Hope and curiosity around the conditions supporting these shifts
As three authors exploring these common experiences in different settings, we are left with hope and curiosity.
The work of systems change is hard. Bringing together unlikely coalitions of people willing to be challenged and supported to create new ways of working is an awesome responsibility. Inevitably, we will face setbacks as established actors resist disruption to the status quo.
Rigid structures and inhospitable cultures will push back against our attempts to break down barriers and nurture relationships to create more compassionate systems. Opportunistic leaders will corrupt our language and inadvertently create cynicism and scepticism. Some of us will battle burnout and feelings of hopelessness.
Examples of individuals, organisations, and networks who have overcome all the barriers to change energise us. Moving through dissonance and past breakdown, we are inspired to see how they have realigned in creative and relational ways to embody the practices of transformation and innovation.

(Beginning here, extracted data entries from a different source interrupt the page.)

beta-alaninamide amidohydrolase
KEGG reaction R09648

## Equation
beta-Alaninamide + H2O <=> beta-Alanine + Ammonia

## Compounds
H2O (C00001, H2O)
Ammonia (C00014, NH3)
beta-Alanine (C00099, C3H7NO2)
beta-Alaninamide (C19779, C3H8N2O)

## Substrate-product pairs
beta-Alanine / beta-Alaninamide (RC00010)

## Enzymes
(R)-amidase (EC 3.5.1.100)

## Cross-references
RHEA: 26549
Scaffold
Organism: Homo sapiens
Source: SignaLink function, function

Members (156):
1. ABI1, AFDN, ANXA5, APH1A, ARRB1, ARRB2, AXIN1, BCL10, BMPR1B, BTRC, CAV1, CAV2, CIR1, CISH, CNKSR1, CNTN1, CRK, DAB1, DOK1, DOK2, DOK4, DOK5, DTX1, DVL1, DVL2, DVL3, EEF1A1, EFNA1, FRS2, GAB1, GALM, GNG4, GRAP, GRB10, GRB14, GRB7, HGS, IGFBP1, INSR, IRS1, IRS2, IRS4, JAG2, LAMTOR3, LAT, LCP2, MAPK8IP1, MAPK8IP2, MAPK8IP3, NCK1
2. NCK2, NCSTN, NEDD9, NFKBIA, NFKBIB, NR1H4, NR2F1, NR2F2, NR3C1, NR4A1, NRG1, NTRK1, NTRK2, NTRK3, PAG1, PAK1, PAK1IP1, PAK2, PARD3, PDGFRA, PDGFRB, PDPK1, PGR, PIAS1, PIAS2, PIAS4, PIK3CG, PIK3R1, PIK3R2, PLCG1, PPARD, PPARG, PPM1A, PPP2CA, PPP2R2A, PRKACA, PRKCQ, PRKCZ, PRKD1, PSEN1, PSEN2, PSENEN, PSTPIP1, PTEN, PTK2, PTK2B, PTPN1, PTPN11, PTPN6, PTPRC
3. PTPRF, PXN, RAB11A, RAC1, RAF1, RARA, RARG, RET, RHEB, RND1, ROCK1, RPS6KA1, RPS6KA4, RPS6KA5, RPS6KB1, RRAS, RXRA, SH2B1, SH2B2, SH3BP2, SHB, SHC1, SHC2, SHC3, SIT1, SMURF1, SMURF2, SNIP1, SOCS1, SOCS2, SOCS3, SQSTM1, SRC, STAM, STAT2, STK4, SUFU, SYK, TAB2, TAOK3, TEK, TGFB1I1, TGFBR1, TGFBR2, THRA, TIE1, TNIP2, TRAF2, TRAF6, TSC1
4. TYRO3, YWHAB, YWHAQ, YWHAZ, ZAP70, ZFYVE9
(6) RNA Polymerase III Retractive RNase Activity at U-tract Pause Sites
Equation: Elongating RNA Polymerase III Transcription Complex + elongating pre-RNA Pol III transcript plus 1 nucleotide → NDP + paused pre-RNA Pol III transcript + Elongating RNA Polymerase III Transcription Complex
Takes place in: nucleoplasm
Productive transcription is accompanied by retractive RNase activity at U-tract pause sites and at the terminator. The principal cleavage products are dinucleotides, and they are produced in large stoichiometric excess over complete transcripts, despite the rapid overall rate of productive RNA chain elongation. This event is inferred from an event in Saccharomyces cerevisiae.
Where:
  NDP = nucleoside 5'-diphosphate(3-)
Leads on, in another pathway, to: Resumption of RNA Polymerase III Productive Transcription (in RNA Polymerase III Chain Elongation)

(7) RNA Polymerase III Termination and release of transcribed RNA
Equation: paused pre-RNA Pol III transcript + Paused RNA Polymerase III Transcription Complex → Polymerase III gene DNA with a termination site + RNA Polymerase III Holoenzyme + released pre-RNA Pol III transcript
Takes place in: nucleoplasm
Activators (+): NFIX | NFIA | NFIB | SSB | NFIC
Efficient transcript production requires efficient release of RNA polymerase at the terminator; slow release at the terminator of a short transcription unit quickly becomes rate limiting for transcription at steady state. Although pol III autonomously recognizes sequence terminators, proteins that help to rapidly detach pol III from the terminator can affect the productivity of transcription if they eliminate termination as the rate-limiting step.
La, NF1 family proteins, PC4 and topoisomerase I have been proposed as accessory pol III transcription factors that facilitate multi-cycle transcription by hspol III, and are hence described as positive regulators of termination.
The biochemically purified NF1 family proteins exert strong effects on transcriptional termination and increase the number of rounds of transcription in vitro. Detailed analysis of this effect has been confined to the VAI gene, which harbors consensus NF1 binding sites that overlap its two terminators and are essential for the transcription termination activity of NF1. However, terminator-overlapping NF1 sites are not a general feature of hspol III-transcribed genes. Involvement of NF1 proteins in transcription of genes lacking NF1-binding sites, conceivably through interaction with TFIIIC2, has been referred to (Wang et al., 2000) but not presented in concrete detail. [Nor has the implicit conflict with the proposed essential character of NF1-binding sites at the VAI gene terminator been resolved.] Biochemically purified NF1 has been reported to exert no effect on transcription in a highly purified system consisting only of recombinant TFIIIB, immunopurified TFIIIC and pol III (Wang et al., 2000).
Evidence (PubMed): 8035818, 9660958, 11118217, 8308883
Leads on, in another pathway, to: ADAT2:ADAT3 (hetADAT) deaminates adenosine-34 in tRNAs (in tRNA modification in the nucleus and cytosol); RNase P cleaves the 5' end of pre-tRNA (in tRNA processing in the nucleus)

(8) RNA Polymerase III Promoter Opening at Type 3 Promoters
Equation: RNA Polymerase III:TFIIIB:SNAPc:Type 3 Promoter Complex → RNA Polymerase III:TFIIIB:SNAPc:Type 3 Open Promoter Complex
Takes place in: nucleoplasm
Pol III initiation complexes open the promoter spontaneously. Indeed, this is the general case for DNA-dependent RNA polymerases. Only pol II, with its requirement for TFIIH-directed and ATP-dependent promoter opening is exceptional. TFIIH introduces a layer of mechanism that is not in the repertoire of any other transcriptase. Thus, it is pol III-mediated transcription that is, from a mechanistic perspective, most directly comparable with archaeal and also bacterial transcription.
As promoter opening has been analyzed only in the S. cerevisiae this event is Inferred from the homologous pathway in yeast.
Where:
  RNA Polymerase III:TFIIIB:SNAPc:Type 3 Promoter Complex = complex of TFIIIB:SNAPc:Oct-1:Staf:Type 3 Promoter Complex, RNA Polymerase III Holoenzyme
  TFIIIB:SNAPc:Oct-1:Staf:Type 3 Promoter Complex = complex of TFIIIB-Type 3 Promoter Selective Complex, SNAPc:Oct-1:Staf:Type 3 Promoter Complex
  TFIIIB-Type 3 Promoter Selective Complex = complex of BRF2, TBP, BDP1
  SNAPc:Oct-1:Staf:Type 3 Promoter Complex = complex of POU2F1, ZNF143, SNAPc, DNA with RNA Polymerase III Type 3 Closed Promoter
  SNAPc = complex of SNAPC3, SNAPC4, SNAPC2, SNAPC1, SNAPC5
  RNA Polymerase III:TFIIIB:SNAPc:Type 3 Open Promoter Complex = complex of DNA with RNA Polymerase III Type 3 Open Promoter, TFIIIB-Type 3 Promoter Selective Complex, RNA Polymerase III Holoenzyme, POU2F1, ZNF143, SNAPc
Follows, from another pathway: Recruitment of RNA Polymerase III to TFIIIB:SNAPc:Type 3 Promoter Complex (in RNA Polymerase III Transcription Initiation From Type 3 Promoter)
Next: step 10, step 9

(9) RNA Polymerase III Abortive Initiation At Type 3 Open Promoters
Equation: elongating pre-RNA Pol III oligonucleotide + RNA Polymerase III:TFIIIB:SNAPc:Type 3 Open Promoter Complex → released pre-RNA Pol III oligonucleotide + RNA Polymerase III:TFIIIB:SNAPc:Type 3 Open Promoter Complex
Takes place in: nucleoplasm
Abortive initiation, the repetitive formation of short oligonucleotides, is a ubiquitous feature of transcriptional initiation. This event is inferred from an event in Saccharomyces cerevisiae.
Next: step 10

(10) RNA Polymerase III Simple Start Sequence Initiation At Type 3 Promoters
Equation: NTP(4-) + RNA Polymerase III:TFIIIB:SNAPc:Type 3 Open Promoter Complex → elongating pre-RNA Pol III oligonucleotide + RNA Polymerase III:TFIIIB:SNAPc:Type 3 Open Promoter Complex
Takes place in: nucleoplasm
Transcription by pol III initiates at characteristic, simple start sequences. The universal core of these start sites is a pyrimidine-purine step, transcription initiating most frequently with ATP or GTP. This event is inferred from an event in Saccharomyces cerevisiae.
Leads on, in another pathway, to: Initiation of RNA Polymerase III Productive Transcription (in RNA Polymerase III Chain Elongation)

(11) RNA Polymerase III Promoter Opening at Type 1 Promoters
Equation: RNA polymerase III:TFIIIB:TFIIIC:TFIIIA:Type 1 Promoter Complex → RNA polymerase III:TFIIIB:TFIIIC:TFIIIA:Type 1 Open Promoter Complex
Takes place in: nucleoplasm
Pol III initiation complexes open the promoter spontaneously. Indeed, this is the general case for DNA-dependent RNA polymerases. Only pol II, with its requirement for TFIIH-directed and ATP-dependent promoter opening is exceptional. TFIIH introduces a layer of mechanism that is not in the repertoire of any other transcriptase. Thus, it is pol III-mediated transcription that is, from a mechanistic perspective, most directly comparable with archaeal and also bacterial transcription.
As promoter opening has been analyzed only in the S. cerevisiae this event is Inferred from the homologous pathway in yeast.
Where:
  RNA polymerase III:TFIIIB:TFIIIC:TFIIIA:Type 1 Promoter Complex = complex of TFIIIB:TFIIIC:TFIIIA:Type 1 Promoter Complex, RNA Polymerase III Holoenzyme
  TFIIIB:TFIIIC:TFIIIA:Type 1 Promoter Complex = complex of TFIIIB-Type 1 and 2 Promoter Selective Complex, TFIIIC:TFIIIA:Type I Promoter Complex
  TFIIIC:TFIIIA:Type I Promoter Complex = complex of GTF3A, TFIIIC, DNA with RNA Polymerase III Type 1 Closed Promoter
  RNA polymerase III:TFIIIB:TFIIIC:TFIIIA:Type 1 Open Promoter Complex = complex of TFIIIB-Type 1 and 2 Promoter Selective Complex, RNA Polymerase III Holoenzyme, GTF3A, TFIIIC, DNA with RNA Polymerase III Type 1 Open Promoter
Follows, from another pathway: Recruitment of RNA polymerase III to TFIIIB:TFIIIC:TFIIIA:Type 1 Promoter Complex (in RNA Polymerase III Transcription Initiation From Type 1 Promoter)
Next: step 12, step 13

(12) RNA Polymerase III Abortive Initiation At Type 1 Open Promoters
Equation: elongating pre-RNA Pol III oligonucleotide + RNA polymerase III:TFIIIB:TFIIIC:TFIIIA:Type 1 Open Promoter Complex → released pre-RNA Pol III oligonucleotide + RNA polymerase III:TFIIIB:TFIIIC:TFIIIA:Type 1 Open Promoter Complex
Takes place in: nucleoplasm
Abortive initiation, the repetitive formation of short oligonucleotides, is a ubiquitous feature of transcriptional initiation. This event is inferred from an event in Saccharomyces cerevisiae.
Next: step 13

(13) RNA Polymerase III Simple Start Sequence Initiation At Type 1 Promoters
Equation: NTP(4-) + RNA polymerase III:TFIIIB:TFIIIC:TFIIIA:Type 1 Open Promoter Complex → elongating pre-RNA Pol III oligonucleotide + RNA polymerase III:TFIIIB:TFIIIC:TFIIIA:Type 1 Open Promoter Complex
Takes place in: nucleoplasm
Transcription by pol III initiates at characteristic, simple start sequences. The universal core of these start sites is a pyrimidine-purine step, transcription initiating most frequently with ATP or GTP. This event is inferred from an event in Saccharomyces cerevisiae.
Leads on, in another pathway, to: Initiation of RNA Polymerase III Productive Transcription (in RNA Polymerase III Chain Elongation)

Members (41): BDP1, BRF1, BRF2, CRCP, GTF3A, GTF3C1, GTF3C2, GTF3C3, GTF3C4, GTF3C5, GTF3C6, NFIA, NFIB, NFIC, NFIX, POLR1C, POLR1D, POLR2E, POLR2F, POLR2H, POLR2K, POLR2L, POLR3A, POLR3B, POLR3C, POLR3D, POLR3E, POLR3F, POLR3G, POLR3GL, POLR3H, POLR3K, POU2F1, SNAPC1, SNAPC2, SNAPC3, SNAPC4, SNAPC5, SSB, TBP, ZNF143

Yet we are left wondering, what conditions allow for this change, and what conditions don’t? Perhaps you share our curiosity or have some answers of your own. If you have been part of a ‘mouthset to mindset’ shift — or seen a failure — we’re keen to hear what you think. How do some groups get past surface-level adoption of the language and dissonance; while others get stuck in co-optation or breakdown? What conditions and capabilities support a shift from mouthset to mindset?